> Task instructions: Reproduce the listing below word for word.

> Records supplied:
Content starts
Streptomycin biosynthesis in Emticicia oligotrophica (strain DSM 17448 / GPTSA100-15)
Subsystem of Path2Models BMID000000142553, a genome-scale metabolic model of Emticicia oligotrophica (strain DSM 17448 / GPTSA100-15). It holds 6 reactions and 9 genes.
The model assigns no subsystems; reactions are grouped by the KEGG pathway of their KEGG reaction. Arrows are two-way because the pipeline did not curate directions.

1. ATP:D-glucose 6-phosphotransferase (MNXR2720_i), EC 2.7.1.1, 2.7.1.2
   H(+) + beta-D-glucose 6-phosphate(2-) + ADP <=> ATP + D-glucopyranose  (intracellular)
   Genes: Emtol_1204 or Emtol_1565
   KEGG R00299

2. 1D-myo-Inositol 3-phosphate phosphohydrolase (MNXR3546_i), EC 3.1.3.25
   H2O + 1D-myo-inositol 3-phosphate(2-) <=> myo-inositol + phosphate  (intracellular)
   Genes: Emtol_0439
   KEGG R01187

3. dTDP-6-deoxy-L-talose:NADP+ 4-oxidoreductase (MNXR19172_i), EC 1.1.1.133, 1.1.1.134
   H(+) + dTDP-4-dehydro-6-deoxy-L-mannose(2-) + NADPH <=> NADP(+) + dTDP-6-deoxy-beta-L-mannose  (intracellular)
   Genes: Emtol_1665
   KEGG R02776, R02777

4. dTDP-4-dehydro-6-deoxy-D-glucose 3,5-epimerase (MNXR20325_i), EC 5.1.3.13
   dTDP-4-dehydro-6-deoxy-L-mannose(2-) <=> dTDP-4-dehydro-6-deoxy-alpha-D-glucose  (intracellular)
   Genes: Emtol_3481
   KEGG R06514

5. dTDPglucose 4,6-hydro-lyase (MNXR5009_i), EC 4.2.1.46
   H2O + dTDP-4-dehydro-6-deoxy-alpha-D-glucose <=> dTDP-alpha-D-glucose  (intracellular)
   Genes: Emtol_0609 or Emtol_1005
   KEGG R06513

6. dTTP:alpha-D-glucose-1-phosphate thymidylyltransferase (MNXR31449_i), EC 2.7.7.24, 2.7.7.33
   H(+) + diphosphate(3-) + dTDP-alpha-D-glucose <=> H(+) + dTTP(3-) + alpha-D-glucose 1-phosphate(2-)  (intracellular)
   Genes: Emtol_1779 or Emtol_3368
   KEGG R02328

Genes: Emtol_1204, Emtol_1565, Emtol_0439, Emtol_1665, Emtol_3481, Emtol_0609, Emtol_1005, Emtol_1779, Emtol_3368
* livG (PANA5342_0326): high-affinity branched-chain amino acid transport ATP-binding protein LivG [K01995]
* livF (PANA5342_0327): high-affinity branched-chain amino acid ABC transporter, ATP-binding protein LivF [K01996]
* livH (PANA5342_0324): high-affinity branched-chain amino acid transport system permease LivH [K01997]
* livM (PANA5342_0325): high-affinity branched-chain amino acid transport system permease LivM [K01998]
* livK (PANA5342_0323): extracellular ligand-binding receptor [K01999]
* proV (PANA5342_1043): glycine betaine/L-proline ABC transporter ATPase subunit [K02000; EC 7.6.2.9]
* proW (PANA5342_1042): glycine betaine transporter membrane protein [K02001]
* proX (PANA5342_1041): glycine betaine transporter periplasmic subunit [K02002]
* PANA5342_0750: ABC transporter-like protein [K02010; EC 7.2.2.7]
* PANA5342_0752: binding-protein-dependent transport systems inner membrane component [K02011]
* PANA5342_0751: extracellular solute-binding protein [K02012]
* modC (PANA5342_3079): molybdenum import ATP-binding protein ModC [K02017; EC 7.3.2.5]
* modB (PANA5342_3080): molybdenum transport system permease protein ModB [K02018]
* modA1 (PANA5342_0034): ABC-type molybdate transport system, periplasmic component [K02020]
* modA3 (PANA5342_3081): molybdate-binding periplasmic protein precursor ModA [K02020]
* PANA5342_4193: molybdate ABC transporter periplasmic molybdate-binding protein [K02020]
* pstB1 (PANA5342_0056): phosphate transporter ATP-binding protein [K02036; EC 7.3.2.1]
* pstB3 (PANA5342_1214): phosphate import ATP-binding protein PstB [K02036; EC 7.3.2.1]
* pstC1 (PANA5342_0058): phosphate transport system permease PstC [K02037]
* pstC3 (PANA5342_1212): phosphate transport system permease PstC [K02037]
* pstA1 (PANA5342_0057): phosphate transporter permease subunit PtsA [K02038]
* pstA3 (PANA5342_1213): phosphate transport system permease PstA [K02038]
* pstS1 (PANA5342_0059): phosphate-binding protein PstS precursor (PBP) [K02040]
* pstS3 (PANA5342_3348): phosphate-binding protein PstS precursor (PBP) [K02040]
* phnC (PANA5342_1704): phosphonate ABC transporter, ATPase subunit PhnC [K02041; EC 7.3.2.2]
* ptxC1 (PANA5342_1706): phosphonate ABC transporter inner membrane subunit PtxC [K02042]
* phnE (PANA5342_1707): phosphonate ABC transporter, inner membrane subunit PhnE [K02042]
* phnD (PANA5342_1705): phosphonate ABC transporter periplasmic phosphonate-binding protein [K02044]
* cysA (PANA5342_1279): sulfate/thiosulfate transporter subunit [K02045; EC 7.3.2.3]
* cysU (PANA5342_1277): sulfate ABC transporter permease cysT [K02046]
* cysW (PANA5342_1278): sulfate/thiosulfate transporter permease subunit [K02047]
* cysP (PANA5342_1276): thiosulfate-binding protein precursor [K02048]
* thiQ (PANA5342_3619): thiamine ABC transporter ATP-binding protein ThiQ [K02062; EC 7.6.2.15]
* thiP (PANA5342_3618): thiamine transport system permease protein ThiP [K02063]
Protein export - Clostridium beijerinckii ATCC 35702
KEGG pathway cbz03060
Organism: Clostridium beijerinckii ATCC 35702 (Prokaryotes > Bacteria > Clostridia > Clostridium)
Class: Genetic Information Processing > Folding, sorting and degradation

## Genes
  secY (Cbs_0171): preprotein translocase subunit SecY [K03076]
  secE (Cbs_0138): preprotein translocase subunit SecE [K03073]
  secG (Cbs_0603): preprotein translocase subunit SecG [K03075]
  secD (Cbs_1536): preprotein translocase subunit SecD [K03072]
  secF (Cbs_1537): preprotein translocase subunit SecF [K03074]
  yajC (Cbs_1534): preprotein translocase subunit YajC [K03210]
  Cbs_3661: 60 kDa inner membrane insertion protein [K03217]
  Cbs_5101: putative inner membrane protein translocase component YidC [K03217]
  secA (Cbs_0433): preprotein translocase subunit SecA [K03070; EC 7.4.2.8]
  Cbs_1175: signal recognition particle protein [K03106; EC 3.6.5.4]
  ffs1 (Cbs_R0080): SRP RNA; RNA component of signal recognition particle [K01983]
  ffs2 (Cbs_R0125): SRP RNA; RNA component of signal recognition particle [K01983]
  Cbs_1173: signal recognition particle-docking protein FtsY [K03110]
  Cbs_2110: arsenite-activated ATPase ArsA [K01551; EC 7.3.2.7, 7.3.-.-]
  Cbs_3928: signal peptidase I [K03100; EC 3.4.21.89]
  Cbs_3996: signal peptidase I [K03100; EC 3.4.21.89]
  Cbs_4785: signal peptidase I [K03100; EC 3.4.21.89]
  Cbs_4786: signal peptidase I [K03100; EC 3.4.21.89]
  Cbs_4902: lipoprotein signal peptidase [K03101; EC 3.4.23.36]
Content ends
> The answer:
Streptomycin biosynthesis in Emticicia oligotrophica (strain DSM 17448 / GPTSA100-15)
Subsystem of Path2Models BMID000000142553, a genome-scale metabolic model of Emticicia oligotrophica (strain DSM 17448 / GPTSA100-15). It holds 6 reactions and 9 genes.
The model assigns no subsystems; reactions are grouped by the KEGG pathway of their KEGG reaction. Arrows are two-way because the pipeline did not curate directions.

1. ATP:D-glucose 6-phosphotransferase (MNXR2720_i), EC 2.7.1.1, 2.7.1.2
   H(+) + beta-D-glucose 6-phosphate(2-) + ADP <=> ATP + D-glucopyranose  (intracellular)
   Genes: Emtol_1204 or Emtol_1565
   KEGG R00299

2. 1D-myo-Inositol 3-phosphate phosphohydrolase (MNXR3546_i), EC 3.1.3.25
   H2O + 1D-myo-inositol 3-phosphate(2-) <=> myo-inositol + phosphate  (intracellular)
   Genes: Emtol_0439
   KEGG R01187

3. dTDP-6-deoxy-L-talose:NADP+ 4-oxidoreductase (MNXR19172_i), EC 1.1.1.133, 1.1.1.134
   H(+) + dTDP-4-dehydro-6-deoxy-L-mannose(2-) + NADPH <=> NADP(+) + dTDP-6-deoxy-beta-L-mannose  (intracellular)
   Genes: Emtol_1665
   KEGG R02776, R02777

4. dTDP-4-dehydro-6-deoxy-D-glucose 3,5-epimerase (MNXR20325_i), EC 5.1.3.13
   dTDP-4-dehydro-6-deoxy-L-mannose(2-) <=> dTDP-4-dehydro-6-deoxy-alpha-D-glucose  (intracellular)
   Genes: Emtol_3481
   KEGG R06514

5. dTDPglucose 4,6-hydro-lyase (MNXR5009_i), EC 4.2.1.46
   H2O + dTDP-4-dehydro-6-deoxy-alpha-D-glucose <=> dTDP-alpha-D-glucose  (intracellular)
   Genes: Emtol_0609 or Emtol_1005
   KEGG R06513

6. dTTP:alpha-D-glucose-1-phosphate thymidylyltransferase (MNXR31449_i), EC 2.7.7.24, 2.7.7.33
   H(+) + diphosphate(3-) + dTDP-alpha-D-glucose <=> H(+) + dTTP(3-) + alpha-D-glucose 1-phosphate(2-)  (intracellular)
   Genes: Emtol_1779 or Emtol_3368
   KEGG R02328

Genes: Emtol_1204, Emtol_1565, Emtol_0439, Emtol_1665, Emtol_3481, Emtol_0609, Emtol_1005, Emtol_1779, Emtol_3368
* livG (PANA5342_0326): high-affinity branched-chain amino acid transport ATP-binding protein LivG [K01995]
* livF (PANA5342_0327): high-affinity branched-chain amino acid ABC transporter, ATP-binding protein LivF [K01996]
* livH (PANA5342_0324): high-affinity branched-chain amino acid transport system permease LivH [K01997]
* livM (PANA5342_0325): high-affinity branched-chain amino acid transport system permease LivM [K01998]
* livK (PANA5342_0323): extracellular ligand-binding receptor [K01999]
* proV (PANA5342_1043): glycine betaine/L-proline ABC transporter ATPase subunit [K02000; EC 7.6.2.9]
* proW (PANA5342_1042): glycine betaine transporter membrane protein [K02001]
* proX (PANA5342_1041): glycine betaine transporter periplasmic subunit [K02002]
* PANA5342_0750: ABC transporter-like protein [K02010; EC 7.2.2.7]
* PANA5342_0752: binding-protein-dependent transport systems inner membrane component [K02011]
* PANA5342_0751: extracellular solute-binding protein [K02012]
* modC (PANA5342_3079): molybdenum import ATP-binding protein ModC [K02017; EC 7.3.2.5]
* modB (PANA5342_3080): molybdenum transport system permease protein ModB [K02018]
* modA1 (PANA5342_0034): ABC-type molybdate transport system, periplasmic component [K02020]
* modA3 (PANA5342_3081): molybdate-binding periplasmic protein precursor ModA [K02020]
* PANA5342_4193: molybdate ABC transporter periplasmic molybdate-binding protein [K02020]
* pstB1 (PANA5342_0056): phosphate transporter ATP-binding protein [K02036; EC 7.3.2.1]
* pstB3 (PANA5342_1214): phosphate import ATP-binding protein PstB [K02036; EC 7.3.2.1]
* pstC1 (PANA5342_0058): phosphate transport system permease PstC [K02037]
* pstC3 (PANA5342_1212): phosphate transport system permease PstC [K02037]
* pstA1 (PANA5342_0057): phosphate transporter permease subunit PtsA [K02038]
* pstA3 (PANA5342_1213): phosphate transport system permease PstA [K02038]
* pstS1 (PANA5342_0059): phosphate-binding protein PstS precursor (PBP) [K02040]
* pstS3 (PANA5342_3348): phosphate-binding protein PstS precursor (PBP) [K02040]
* phnC (PANA5342_1704): phosphonate ABC transporter, ATPase subunit PhnC [K02041; EC 7.3.2.2]
* ptxC1 (PANA5342_1706): phosphonate ABC transporter inner membrane subunit PtxC [K02042]
* phnE (PANA5342_1707): phosphonate ABC transporter, inner membrane subunit PhnE [K02042]
* phnD (PANA5342_1705): phosphonate ABC transporter periplasmic phosphonate-binding protein [K02044]
* cysA (PANA5342_1279): sulfate/thiosulfate transporter subunit [K02045; EC 7.3.2.3]
* cysU (PANA5342_1277): sulfate ABC transporter permease cysT [K02046]
* cysW (PANA5342_1278): sulfate/thiosulfate transporter permease subunit [K02047]
* cysP (PANA5342_1276): thiosulfate-binding protein precursor [K02048]
* thiQ (PANA5342_3619): thiamine ABC transporter ATP-binding protein ThiQ [K02062; EC 7.6.2.15]
* thiP (PANA5342_3618): thiamine transport system permease protein ThiP [K02063]
Protein export - Clostridium beijerinckii ATCC 35702
KEGG pathway cbz03060
Organism: Clostridium beijerinckii ATCC 35702 (Prokaryotes > Bacteria > Clostridia > Clostridium)
Class: Genetic Information Processing > Folding, sorting and degradation

## Genes
  secY (Cbs_0171): preprotein translocase subunit SecY [K03076]
  secE (Cbs_0138): preprotein translocase subunit SecE [K03073]
  secG (Cbs_0603): preprotein translocase subunit SecG [K03075]
  secD (Cbs_1536): preprotein translocase subunit SecD [K03072]
  secF (Cbs_1537): preprotein translocase subunit SecF [K03074]
  yajC (Cbs_1534): preprotein translocase subunit YajC [K03210]
  Cbs_3661: 60 kDa inner membrane insertion protein [K03217]
  Cbs_5101: putative inner membrane protein translocase component YidC [K03217]
  secA (Cbs_0433): preprotein translocase subunit SecA [K03070; EC 7.4.2.8]
  Cbs_1175: signal recognition particle protein [K03106; EC 3.6.5.4]
  ffs1 (Cbs_R0080): SRP RNA; RNA component of signal recognition particle [K01983]
  ffs2 (Cbs_R0125): SRP RNA; RNA component of signal recognition particle [K01983]
  Cbs_1173: signal recognition particle-docking protein FtsY [K03110]
  Cbs_2110: arsenite-activated ATPase ArsA [K01551; EC 7.3.2.7, 7.3.-.-]
  Cbs_3928: signal peptidase I [K03100; EC 3.4.21.89]
  Cbs_3996: signal peptidase I [K03100; EC 3.4.21.89]
  Cbs_4785: signal peptidase I [K03100; EC 3.4.21.89]
  Cbs_4786: signal peptidase I [K03100; EC 3.4.21.89]
  Cbs_4902: lipoprotein signal peptidase [K03101; EC 3.4.23.36]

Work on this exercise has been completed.